Schön concludes from these and other studies that designers construct the problem by seeing the situation as defined in a certain way:

In one sense, the 5 ft displacement that Clara noticed is there to be discovered. However, not everyone who tried the library exercise discovered it. Clara did. She noticed it, named it, and made a thing that became critically important for her further designing. In this sense, her treatment of the library exercise shows her not only discovering but constructing the reality of a design situation. For designers share with all human beings an ability to construct, via perception, appreciation, language, and active manipulation, the worlds in which they function. . . . Every procedure, and every problem formulation, depends on such an ontology: a construction of the totality of things and relationships that the designer takes as the reality of the world in which he or she designs. (Schön, 1992, p.9)

 

Figure 2-2 . Four interpretations of the library.

Here the library is displayed in Hermes in four interpretive contexts, corresponding to the views of the four architects in Schön's study.

 

 

What is Clara constructing here? She is not constructing the physical artifact (the actual library or even the drawing of it), but an interpretation of the problem situation as having certain crucial features, certain semantics, for her. Her awareness of the five foot displacement becomes increasingly explicit. She names it as a feature of the task and thinks about its relationship to possible solutions. Of course, the displacement was always physically present in the drawing, and the other architects may have had a subsidiary awareness of it. Maybe if they were questioned they would retroactively even be able to focus on it. However, it was not a focus for their designing the way it was for Clara's; they focused on other structures. Clara focused on the displacement. It became a problem for her. She reflected upon it as a central constraint of the design situation: she construed the situation in terms of this particular problem. Perhaps it presented an opportunity for her to do something with the library that she wanted to do; or perhaps it was a characteristic kind of feature she often exploited; or perhaps it stood in the way of her taking an accustomed approach. Whatever the details, she came to the task in her own characteristic way and constructed a design situation that differed essentially from what each of the other architects constructed. Each architect interpreted the given problem as a different task.
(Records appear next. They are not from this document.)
Set: BRD-A83081521_-666_MCF7_6.0_h_10.0_um
Species: Homo sapiens
Database: Harmonizome dataset LINCS L1000 CMAP Signatures of Differentially Expressed Genes for Small Molecules
Set type: small molecule perturbation
Association: gene-small molecule associations by differential expression of gene following small molecule perturbation
Measurement: gene expression by L1000 assay

Increased expression (6):
MLF1, 1060P11.3, RAPGEF2, TWIST1, ACTN1, CXCL8

Decreased expression (4):
AKR1B10, OLFM1, SERPINF1, ENC1
FOXP1 (DataSet_03_099)
Homo sapiens, KnockTF

Method: differential expression after knockdown or knockout of a transcription factor or cofactor; direction is not given

Most changed genes, in the source's order (500):
NELL2 FGF13 CLIC3 AGR3 NFKBIZ ASCL1 IFI6 CXCR4 SCIN ABCA12 DOK5 H4C8 OPHN1 TFF3 AKR1C3 HMCN1 DNAJC17 SYBU BST2 C6orf141 KLK11 SCUBE2 GABBR2 KCNE4 FAAH2
NEBL CALB2 KRT23 PCDH8 DHX58 UGDH LHX1 APOD COL3A1 ELAPOR1 TOX2 ANKRA2 IGF1R IFI27 LRP8 HPDL TCF15 GCNA H2BC17 IFI44L H1-2 TMC1 PSMB8 ABCA6 H4C5
PSENEN BLNK EMILIN3 CHIC2 TGFBI MAP3K12 DSCR8 CALCR RRAGB H2AC8 ELOVL2 NDRG4 MEFV SECTM1 NR1D2 NPY1R TRIM16 SULF1 TP53INP2 ALPP MARCKS IFI44 IRX4 ITPRIPL1 CAV1
ZNF628 BIK NUMB H2AC6 TUBB2A ARHGEF6 BHMT GRB7 VSIG10L LINC02901 NKAIN1 VAMP5 CALM1 XK ZYX RAVER1 GPR65 P2RY4 C8G FHL1 CYP4F12 DUSP4 CCDC142 ST3GAL5 SYNGR4
GNE GPR171 P2RY6 SERPINI1 RRS1 HCP5 L1CAM CDR2L TMEM45A TLE2 STT3A CELP COL4A6 ZBTB6 LINC01551 GDAP1 TNFSF9 PAQR6 LAD1 RPA4 CASKIN2 PKIA ADAMTS1 TRIM21 ANP32E
GCA MGC16275 NR4A2 FLNA GIMAP2 CDC23 FRMD3 PLEC YPEL3 ADHFE1 CPSF1 ADAM2 S100A2 SLC4A3 SGMS1 CYP11B2 PCP4 DNM1 SCD5 ZNF385A SEMA3C FSTL3 COL4A5 KIF26A GMPR
SAMD9 CST1 NPPB FAIM PLEKHH1 H3C6 MALT1 PKDCC BRPF1 OVGP1 HGC6.3 SNRNP40 SASH1 PTGES CACNA1F TLR2 TRMT6 ANKRD13B ENPP5 PRKCD FOXA3 FGFBP3 TNFRSF13C ZBTB12 H3C2
MAP7D1 CA2 SYNGR3 GPAT2 CLDN17 DLEU2L POLR1G EGR3 UBE2E2 SLIRP-OT1 ALDH2 RBM4 MUCL1 ZNF776 FLRT3 CPE HECTD3 RPP25 TMEM150C ZNF616 LAMP3 AMD1 CRISPLD1 DRD1 PRPS2
HACE1 ALOX12B CFAP57 GSTM5 FAT1 ELP2 FERMT3 TRIM4 DNAJB8 H4C4 CPLX1 GPRASP3 LYSMD2 RBL2 MYL2 CHRM4 ATXN8OS ZNF155 PSMG1 H2BC11 HRH2 ACSL1 MANEAL HK2 STRN4
MYLIP PACSIN3 FSIP1 RIT1 CARM1 NANP XRCC2 GDF5 PLS1 LECT2 FSCN1 MAP4K3 AMBN SOX2 FBXW4P1 TTC7B KRT35 EMX1 PAQR5 FAM114A2 CLEC3A CACNA2D2 CS DONSON CNOT12
LINGO1 DPY19L2P2 FLJ25758 MZT2B EGLN2 CRYAB VSTM2L ATOH1 MICALL1 UBQLN3 LRRTM2 CAB39L CYP1A1 LRFN2 DAG1 SPDYA FIRRM ERBB2 PPRC1 S100A4 PSAPL1 FHL2 BACE2 MTA2 ADAT2
KRT33A MOGAT1 PLEKHA7 PGBD5 PGK2 ZNF607 WNT2B F2RL3 MAP3K21 SYT17 BLMH MRNIP B4GALT5 PRPF8 ZNF595 SLC20A2 GLTPD2 SLC16A9 TUBB6 TUBGCP4 PNRC2 GOLGA7B STK3 TFF1 IRF9
PRPSAP1 MYBPC3 LDHAL6A ALX1 ANXA3 ADAMTS4 PDYN LIAS DHRS1 LHPP EPHA6 SLC38A12 SIDT1 AGR2 FKTN FRMPD1 CYP2W1 ZNF205 RBM41 NUS1 TCP10L3 NBEA SLC16A6 GCLM ADGRG4
PDE1B TRPM4 SLC26A6 SNPH KRTAP9-4 CDKAL1 VANGL2 ADISSP PRKAG3 ATXN2 FABP2 MT3 AXIN1 HOXA10 OSR2 FKBP1B ERAP1 PKDREJ MCM3 RNASE3 DSN1 TPRG1 PRTN3 RAI14 ASIP
CDC6 FN3K HSBP1L1 SLC12A2 MYO1H MX1 C10orf95 OSGEPL1 ZNF782 CCDC86 HIBADH SH2D4A AOX1 SMAGP MLLT11 SPANXB1 PIGV ADGRL1 TEX44 RIN1 FUT1 ADAMTSL2 LOC100133315 TPRA1 TEKT1
FCGR3B GDAP1L1 CNGA4 TGIF2 SELL CPPED1 ELAPOR2 FAM3B AEN GPAT3 HAPLN1 CNR2 GNMT NUDT11 TTR STARD3NL ZNF35 CERK LRRC10B TNFRSF1A CDC42EP1 IFFO2 MACC1 FAM184B SERPING1
HEPACAM2 P3H4 ANKRD33 CCNO SPATA2 HLA-J P2RX5 IL12A TOMM40 FOXP1 UNC5CL RAB30 DENND2B SETD1A ALDH6A1 SLC68A1 HOMER1 PMP22 SLC5A4 TKT G6PC2 MYH9 ORC1 RBMS1 SLC6A18
PRPH HOXA4 ARRDC2 ZNF646 NEK3 MMEL1 TRIM23 MX2 SPINT3 CACNB4 NCAN SNTN CFAP100 AUH SLFN11 RCOR2 GABRQ OR1D5 PWWP2B IQCC H2BC4 ZNF683 CCDC71 CYB5D2 CCDC134
FRMD1 PRSS16 LENG8 VAV3 RAMP3 CSTL1 ERC2 CD55 PCDHB3 CRYBB2 SLC16A8 EPHA4 KCNJ8 CTBS PRM3 B3GNT8 ARPC4 KLK1 BSG CCK GPD2 GYS1 PLAC1 CHI3L2 CYP4F11
AKR7A2 HOXD4 ATP1B1 LYAR PNCK CRELD1 GPR4 PIK3R2 CDK2AP1 CEACAM5 KRT6A PRM2 S100A1 FXYD7 SLC1A1 MLEC MAT2A ID2 APOE ZNF43 QRICH2 FBXO15 MAMSTR CNTD1 NUBPL
Organism: Mus musculus
Source: Enrichr library RNAseq Automatic GEO Signatures Mouse
Set type: genes differentially expressed between conditions of a GEO RNA-seq study

Up-regulated or higher (250):
Fbxl12, Tnfaip3, Exosc4, Nfic, Sema4c, Gadd45g, Cttnbp2, Kcnh2, Tbxa2r, Ptprs, H3c4, Msl3l2, Kcnk5, Apln, Pitpnc1, H3f3b, Atp2a1, H4c1, Chpf, Dach1, Igf1, Tmem252, Nfkbib, Bmper, Shank3,
Fjx1, H3c7, Slc25a1, Fbxl8, Gm18222, Arrdc2, Dbn1, Klf4, Mex3d, Gpcpd1, Sla, Arrdc3, Mettl23, Olfml3, Aatk, Zfp628, Nrep, Btla, Pdgfa, Tle5, Igsf8, Radil, Adamtsl5, Loxl1, Cox18,
Srebf2, Foxf1, Col6a3, Rpl27a, Tpst2, Esrra, Col1a1, Ar, Selenoh, Bcar1, Hlx, Ube2j2, A730049H05Rik, Tcim, Gpr171, Zfp865, Bmyc, Sik1, Pmp22, H2bc8, Scube2, Pgls, Fam163b, Tcap, Gm15737,
Plscr3, Cic, H1f4, H1f2, Col6a2, Myo10, Rps10, Gfra2, Snrpc, Csrnp1, Ehmt2, Il1a, Coxfa4l2, Sema3b, Akt1s1, Megf8, 2300009A05Rik, Colq, Cerk, Uqcrq, Chst2, Mif, Snrpb, Cldn5, Gask1b,
G0s2, Ch25h, Sec61g, Bbc3, Efr3b, Smad6, Irs2, Irf2bpl, H4c14, Aph1a, Prss12, Scaf1, H1f0, Mxra8, Adm, Tapbp, Lcmt2, Zfp787, Dnajb13, Ccdc107, Klrd1, Junb, Sod3, Atp13a2, Map1s,
Epn1, Nol3, Gipc1, Nfkbia, Ppp2r3d, Mrps28, Pilrb1, Dll1, Klf2, Mpst, Trib2, Dohh, Sdc3, Eva1b, Gm3052, Gyg1, Zfp219, Il3ra, Dhx34, Tgfbr3l, Rbck1, Cenpb, H4c9, Arl4d, Bola1,
Tmem88, Fbxo5, Carns1, Klhl36, Med16, H4c4, Nrgn, Ppdpf, Nfkbil1, N4bp3, Tmem259, 4930431P19Rik, Kif26a, Sspn, Sec61b, H4c16, H2bc6, H2bc12, Dusp8, Egr3, Ptprcap, Ptp4a3, Arf5, Slc35b2, Ier2,
Spry1, Thap7, Nrxn1, Hspg2, Ptpn22, Wnt7a, Txnip, Nrarp, Rbm38, Mrc2, Tril, Jun, Grcc10, Gtpbp6, Rhob, Col13a1, H2bc24, Csf2ra, Ncaph, Lrp10, Wsb1, Bmp6, Itpripl2, Wnt10b, Emid1,
Yif1b, C1qtnf2, Cish, AC109138.1, TAZ, Cited2, H2ac15, Col18a1, Dusp1, Sphkap, Gna14, Ddit4, Cirbp, Sf3b5, H1f3, Trim11, Shkbp1, Faap100, Ncdn, Jak3, Kcnc3, Pik3r2, Kdm6b, Scarf2, H4c12,
Klf3, Zbtb22, Misp3, Fam43a, H2ac20, Scarf1, Klhl26, Col3a1, Gpx1, Ms4a6b, Id1, Ccdc9b, Fpgs, Gstm5, Pdap1, Akap12, Tcf3, Gstm4, H3c1, Fscn1, Mtln, H2bc7, Ier5l, H4c18, Trmt112

Down-regulated or lower (249):
Abcc5, Adgra3, Aftph, Agap1, Ahctf1, Ahsa2, Alas2, Alms1, Amd1, Amer1, Anxa11, Arhgap24, Arhgap29, Ash1l, Bnc1, Atp2b2, Atp2c1, Bcorl1, Bdp1, Brpf3, Bst1, Btbd7, C2, Calcrl, Camsap1,
Camsap2, Cbr2, Ccr1, Cct3, Cd209a, Cep350, Cflar, Chordc1, Clec1a, Clec9a, Clk1, Cmklr1, Cnot4, Coro2b, Crybg3, Cul1, Cyp2b10, Cyp39a1, Cyp3a13, D830030K20Rik, Dcaf1, Dcx, Ddi2, Dennd2c, Desi2,
Dnaja1, Dnajc3, Dusp11, Efna1, Eml5, Emsy, Epb41l4b, Epc1, Erbb3, Esr2, Fam13a, Fam199x, Farp2, Fcrl6, Fgd5, Fkbp4, Flrt1, Fmod, Fnbp1l, Foxk2, Fsd1l, Fxr1, Fzd3, Gapvd1, Glce,
Gm10277, Gm12229, Gm12795, Gm15429, Gm15459, Gm16165, Gm17409, Gm26920, Gm28036, Gm44063, Gm5157, Gm7707, Gm8176, Gm8719, Gnao1, Gpbp1, Gprasp1, Grin2d, H6pd, Hbb-bs, Hbb-bt, Hdac4, Heatr5a, Hltf, Hnrnpll,
Hsp90aa1, Hsp90ab1, Hsp90b1, Hspa4l, Hspa8, Hspb1, Hsph1, Hyou1, Ift140, Igf1r, Igha, Ighg1, Ighg2b, Ighg2c, Ighg3, Igkc, Igkv4-70, Igkv5-48, Igkv6-15, Igkv8-24, Igkv8-30, Il6ra, Ip6k1, Irs1, Jade1,
Jag1, Jchain, Kat6a, Katnip, Kcnj2, Kcnk2, Kif24, Klhl24, Knop1, Kyat3, Lcor, Lin52, Liph, Sap25, Lrig3, Lrrk1, Lrrtm2, Luc7l3, Marf1, Med13l, Mga, Mia2, Mier1, Mis12, Mob2,
Mpdz, Msantd2, Msln, Mst1r, Mtfr2, Muc16, Mxi1, Myb, Myo5c, Myzap, N4bp1, N4bp2, Ngef, Nkd2, Nmt2, Npepps, Otud3, P4ha1, Pabpn1l, Papola, Pde10a, Pde7a, Pdzd7, Pgm2l1, Phf3,
Phip, Pkhd1l1, Plxnb1, Pop5, Prdm15, Prdm2, Prickle1, Prss48, Ptges3, Ptpn13, Rab11fip1, Rab3ip, Rab6b, Rasa1, Rasgef1a, Rassf9, Rbm33, Rc3h1, Rec114, Rictor, Rmnd5a, Rock2, Sbno1, Sec16a, Setd7,
Sfpq, Sft2d1, Slc38a2, Slc5a3, Smc3, Smpd3, Smurf2, Snx27, Snx33, Spaca6, Ssx2ip, St13, St3gal6, Stag1, Stip1, Stk35, Swt1, Tasor, Tent4b, Tent5c, Tgfa, Tmem170b, Tmem33, Tmt1a3, Tnfsf14,
Tnfsf18, Traf1, Tsc1, Tshz3, Ttll4, Txlng, Uap1, Ubn2, Upk3b, Uso1, Usp31, Vps54, Xkr6, Zbed6, Zbtb44, Zc3h11a, Zc3h12c, Zfp106, Zfp180, Zfp451, Zfp608, Zfp7, Zfp715, Zmym1

Gene list: Intra-Tracheal Instillation Particulate Matter GSE132572 1
Study: GSE132572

According to Schön, it is essential to recognize that the designer brings a creative constructive vision to the task. The problem of the library—the structure of the layout—is not explicitly given in the sense that an exhaustive specification of it could be given even in principle, but is experienced primarily in the mode of tacit subsidiary awareness (Polanyi, 1962). Nor does the designer impose a standard structure for interpreting the task. Rather, the designer approaches it with certain anticipations, conceptualizations, and background knowledge. Then the designer interacts with it to discover the basis for an understanding in terms of which the situation is framed or constructed. By attending to the displacement that others had ignored and naming it explicitly, Clara made it a crucial component of her design situation.

Schön's description of “construction” is very similar to Merleau-Ponty's concept of creative discovery, which is dependent on both the concrete individual and the specific task in their dialogical relation. Schön was undoubtedly influenced during his post-doctoral philosophy studies in Paris by Merleau-Ponty, the leading French philosopher teaching there at the time. Merleau-Ponty's Phenomenology of Perception (Merleau-Ponty, 1945) is perhaps the best analysis of Heidegger's philosophy (see Chapter 4 below) in terms of how we perceive our world. For Merleau-Ponty, the interpretive situation is neither simply objectively given nor subjectively represented, but creatively discovered. The dialectic of anticipatory framing and tentative setting of the object of perception as such and such a thing is elevated to an ontological principle by him at the same time as it is grounded in our corporeality as embodied perceivers. Perhaps more explicitly than any one else, Merleau-Ponty formulated a philosophy that explored the interplay of subjectivity and objectivity. By recognizing in detail how our body spans the subject-object dichotomy, he resolved at an abstract level the conflict that pervades late twentieth-century thought, including the design theory of Alexander, Rittel, and Schön. (The relevance of this conflict between the objectivity of artifacts in the world and the subjectivity of our interpretive perspectives for the question of computer support for design will be discussed at the conclusion of this chapter.)

Schön reviews other experiments that show that designers also construct the materials, site, and relationships in a similar way to how Clara constructed the crucial patterns of the project. In this sense, then, there is no given design problem that is explicitly and exhaustively defined before the designer comes to it. Correspondingly, there can be no well-defined problem space for the designer (or for some automated version of the designer) to search through methodically. Rather, the designer's subjective, personal or intuitive appreciations shape the problem by constructing its patterns, materials, and relationships. The design project is solved by the designer experimenting with tentative moves within the constructed design situation and discovering the consequences of those moves.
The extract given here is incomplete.